EXERCISE DESCRIPTION ->
Where the records below show a line containing "RBB84_24690: tRNA-Glu [K14224]", start copying; end with the line containing "RBB84_04425: tRNA-Leu [K14228]", and copy it too.

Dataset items
A KEGG organism pathway
Organism: Rhodococcus sp. D-6 (Prokaryotes > Bacteria > Actinomycetota > Rhodococcus)

Reactions
L-Tyrosine => L-Tyrosyl-tRNA(Tyr). ATP + L-Tyrosine + tRNA(Tyr) <=> AMP + Diphosphate + L-Tyrosyl-tRNA(Tyr) (R02918, EC 6.1.1.1). Catalysed by tyrosyl-tRNA synthetase: tyrS (RBB84_08715).
L-Alanine => L-Alanyl-tRNA. ATP + L-Alanine + tRNA(Ala) <=> AMP + Diphosphate + L-Alanyl-tRNA (R03038, EC 6.1.1.7). Catalysed by alanyl-tRNA synthetase: alaS (RBB84_06415).
L-Arginine => L-Arginyl-tRNA(Arg). ATP + L-Arginine + tRNA(Arg) <=> AMP + Diphosphate + L-Arginyl-tRNA(Arg) (R03646, EC 6.1.1.19). Catalysed by arginyl-tRNA synthetase: argS (RBB84_04100).
L-Asparaginyl-tRNA(Asn) => L-Aspartyl-tRNA(Asn). L-Asparaginyl-tRNA(Asn) + L-Glutamate + Orthophosphate + ADP <=> L-Aspartyl-tRNA(Asn) + L-Glutamine + ATP + H2O (R04212, EC 6.3.5.6). Catalysed by aspartyl-tRNA(Asn)/glutamyl-tRNA(Gln) amidotransferase subunit A: gatA (RBB84_10705), RBB84_13325, RBB84_22350, RBB84_23680; aspartyl-tRNA(Asn)/glutamyl-tRNA(Gln) amidotransferase subunit B: gatB (RBB84_10665); aspartyl-tRNA(Asn)/glutamyl-tRNA(Gln) amidotransferase subunit C: gatC (RBB84_10710).
L-Cysteine => L-Cysteinyl-tRNA(Cys). ATP + L-Cysteine + tRNA(Cys) <=> AMP + Diphosphate + L-Cysteinyl-tRNA(Cys) (R03650, EC 6.1.1.16). Catalysed by cysteinyl-tRNA synthetase: cysS (RBB84_23490).
Glutaminyl-tRNA => L-Glutamyl-tRNA(Gln). Glutaminyl-tRNA + L-Glutamate + Orthophosphate + ADP <=> L-Glutamyl-tRNA(Gln) + L-Glutamine + ATP + H2O (R03905, EC 6.3.5.7). Catalysed by aspartyl-tRNA(Asn)/glutamyl-tRNA(Gln) amidotransferase subunit A: gatA, RBB84_13325, RBB84_22350, RBB84_23680; aspartyl-tRNA(Asn)/glutamyl-tRNA(Gln) amidotransferase subunit B: gatB; aspartyl-tRNA(Asn)/glutamyl-tRNA(Gln) amidotransferase subunit C: gatC.
Glycine => Glycyl-tRNA(Gly). ATP + Glycine + tRNA(Gly) <=> AMP + Diphosphate + Glycyl-tRNA(Gly) (R03654, EC 6.1.1.14). Catalysed by glycyl-tRNA synthetase: RBB84_10270.
L-Histidine => L-Histidyl-tRNA(His). ATP + L-Histidine + tRNA(His) <=> AMP + Diphosphate + L-Histidyl-tRNA(His) (R03655, EC 6.1.1.21). Catalysed by histidyl-tRNA synthetase: hisS (RBB84_06295).
L-Isoleucine => L-Isoleucyl-tRNA(Ile). ATP + L-Isoleucine + tRNA(Ile) <=> AMP + Diphosphate + L-Isoleucyl-tRNA(Ile) (R03656, EC 6.1.1.5). Catalysed by isoleucyl-tRNA synthetase: ileS (RBB84_09610).
L-Leucine => L-Leucyl-tRNA. ATP + L-Leucine + tRNA(Leu) <=> AMP + Diphosphate + L-Leucyl-tRNA (R03657, EC 6.1.1.4). Catalysed by leucyl-tRNA synthetase: leuS (RBB84_20925).
L-Lysine => L-Lysyl-tRNA. ATP + L-Lysine + tRNA(Lys) <=> AMP + Diphosphate + L-Lysyl-tRNA (R03658, EC 6.1.1.6). Catalysed by lysyl-tRNA synthetase, class II: lysX (RBB84_21500), lysS (RBB84_23370).
L-Methionine => L-Methionyl-tRNA. ATP + L-Methionine + tRNA(Met) <=> AMP + Diphosphate + L-Methionyl-tRNA (R03659, EC 6.1.1.10). Catalysed by methionyl-tRNA synthetase: metG (RBB84_01140).
L-Methionyl-tRNA + 10-Formyltetrahydrofolate <=> Tetrahydrofolate + N-Formylmethionyl-tRNA (R03940, EC 2.1.2.9). Catalysed by methionyl-tRNA formyltransferase: fmt (RBB84_06580).
L-Phenylalanine => L-Phenylalanyl-tRNA(Phe). ATP + L-Phenylalanine + tRNA(Phe) <=> AMP + Diphosphate + L-Phenylalanyl-tRNA(Phe) (R03660, EC 6.1.1.20). Catalysed by phenylalanyl-tRNA synthetase alpha chain: pheS (RBB84_08790); phenylalanyl-tRNA synthetase beta chain: pheT (RBB84_08785).
L-Proline => L-Prolyl-tRNA(Pro). ATP + L-Proline + tRNA(Pro) <=> AMP + Diphosphate + L-Prolyl-tRNA(Pro) (R03661, EC 6.1.1.15). Catalysed by prolyl-tRNA synthetase: RBB84_05445.
L-Serine => L-Seryl-tRNA(Ser). ATP + L-Serine + tRNA(Ser) <=> AMP + Diphosphate + L-Seryl-tRNA(Ser) (R03662, EC 6.1.1.11). Catalysed by seryl-tRNA synthetase: serS (RBB84_21940).
L-Threonine => L-Threonyl-tRNA(Thr). ATP + L-Threonine + tRNA(Thr) <=> AMP + Diphosphate + L-Threonyl-tRNA(Thr) (R03663, EC 6.1.1.3). Catalysed by threonyl-tRNA synthetase: thrS (RBB84_06175).
L-Tryptophan => L-Tryptophanyl-tRNA(Trp). ATP + L-Tryptophan + tRNA(Trp) <=> AMP + Diphosphate + L-Tryptophanyl-tRNA(Trp) (R03664, EC 6.1.1.2). Catalysed by tryptophanyl-tRNA synthetase: trpS (RBB84_12770).
L-Valine => L-Valyl-tRNA(Val). ATP + L-Valine + tRNA(Val) <=> AMP + Diphosphate + L-Valyl-tRNA(Val) (R03665, EC 6.1.1.9). Catalysed by valyl-tRNA synthetase: RBB84_04970.
L-Aspartate => L-Aspartyl-tRNA(Asp). tRNA(Asp) + L-Aspartate + ATP <=> L-Aspartyl-tRNA(Asp) + Diphosphate + AMP (R05577, EC 6.1.1.12). Catalysed by aspartyl-tRNA synthetase: aspS (RBB84_06390).
L-Glutamate => L-Glutamyl-tRNA(Glu). tRNA(Glu) + L-Glutamate + ATP <=> L-Glutamyl-tRNA(Glu) + Diphosphate + AMP (R05578, EC 6.1.1.17). Catalysed by glutamyl-tRNA synthetase: gltX (RBB84_10595), gluQRS (RBB84_22615).
L-Serine => L-Seryl-tRNA(Sec). ATP + L-Serine + tRNA(Sec) <=> AMP + Diphosphate + L-Seryl-tRNA(Sec) (R08218, EC 6.1.1.11). Catalysed by seryl-tRNA synthetase: serS.
L-Seryl-tRNA(Sec) => L-Selenocysteinyl-tRNA(Sec). L-Seryl-tRNA(Sec) + Selenophosphoric acid <=> L-Selenocysteinyl-tRNA(Sec) + Orthophosphate (R08219, EC 2.9.1.1). Catalysed by L-seryl-tRNA(Ser) seleniumtransferase: selA (RBB84_04605).

Other genes on the map
RBB84_01045: tRNA-Ala [K14218]
RBB84_11110: tRNA-Ala [K14218]
RBB84_11115: tRNA-Ala [K14218]
RBB84_21170: tRNA-Ala [K14218]
RBB84_00690: tRNA-Arg [K14219]
RBB84_04085: tRNA-Arg [K14219]
RBB84_04620: tRNA-Arg [K14219]
RBB84_22280: tRNA-Arg [K14219]
RBB84_10230: tRNA-Asn [K14220]
RBB84_24695: tRNA-Asp [K14221]
RBB84_24705: tRNA-Asp [K14221]
RBB84_06155: tRNA-Cys [K14222]
RBB84_01320: tRNA-Gln [K14223]
RBB84_10590: tRNA-Gln [K14223]
RBB84_10580: tRNA-Glu [K14224]
RBB84_10585: tRNA-Glu [K14224]
RBB84_24690: tRNA-Glu [K14224]
RBB84_04780: tRNA-Gly [K14225]
RBB84_06145: tRNA-Gly [K14225]
RBB84_06160: tRNA-Gly [K14225]
RBB84_16135: tRNA-Gly [K14225]
RBB84_04505: tRNA-His [K14226]
RBB84_21165: tRNA-Ile [K14227]
RBB84_01510: tRNA-Leu [K14228]
RBB84_04425: tRNA-Leu [K14228]
RBB84_07015: tRNA-Leu [K14228]
RBB84_07020: tRNA-Leu [K14228]
RBB84_09030: tRNA-Leu [K14228]
RBB84_21300: tRNA-Leu [K14228]
RBB84_04485: tRNA-Lys [K14229]
RBB84_04490: tRNA-Lys [K14229]
RBB84_24680: tRNA-Lys [K14229]
RBB84_10225: tRNA-Ile [K14230]
RBB84_11210: tRNA-Met [K14230]
RBB84_13845: tRNA-Met [K14230]
RBB84_18050: tRNA-Met [K14230]
RBB84_24700: tRNA-Phe [K14231]
RBB84_04785: tRNA-Pro [K14232]
RBB84_08610: tRNA-Pro [K14232]
RBB84_23030: tRNA-Pro [K14232]
RBB84_22235: tRNA-Ser [K14233]
RBB84_22275: tRNA-Ser [K14233]
RBB84_22370: tRNA-Ser [K14233]
RBB84_22655: tRNA-Ser [K14233]
RBB84_13850: tRNA-Thr [K14234]
RBB84_23215: tRNA-Thr [K14234]
RBB84_24180: tRNA-Thr [K14234]
RBB84_13825: tRNA-Trp [K14235]
RBB84_13855: tRNA-Tyr [K14236]
RBB84_06140: tRNA-Val [K14237]
RBB84_06150: tRNA-Val [K14237]
RBB84_06165: tRNA-Val [K14237]
RBB84_10095: tRNA-Val [K14237]
RBB84_04600: tRNA-Sec [K14238]

The pathway described above: Aminoacyl-tRNA biosynthesis - Rhodococcus sp. D-6
KEGG pathway rhox00970
Class: Genetic Information Processing > Translation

RESPONSE ->
RBB84_24690: tRNA-Glu [K14224]
RBB84_04780: tRNA-Gly [K14225]
RBB84_06145: tRNA-Gly [K14225]
RBB84_06160: tRNA-Gly [K14225]
RBB84_16135: tRNA-Gly [K14225]
RBB84_04505: tRNA-His [K14226]
RBB84_21165: tRNA-Ile [K14227]
RBB84_01510: tRNA-Leu [K14228]
RBB84_04425: tRNA-Leu [K14228]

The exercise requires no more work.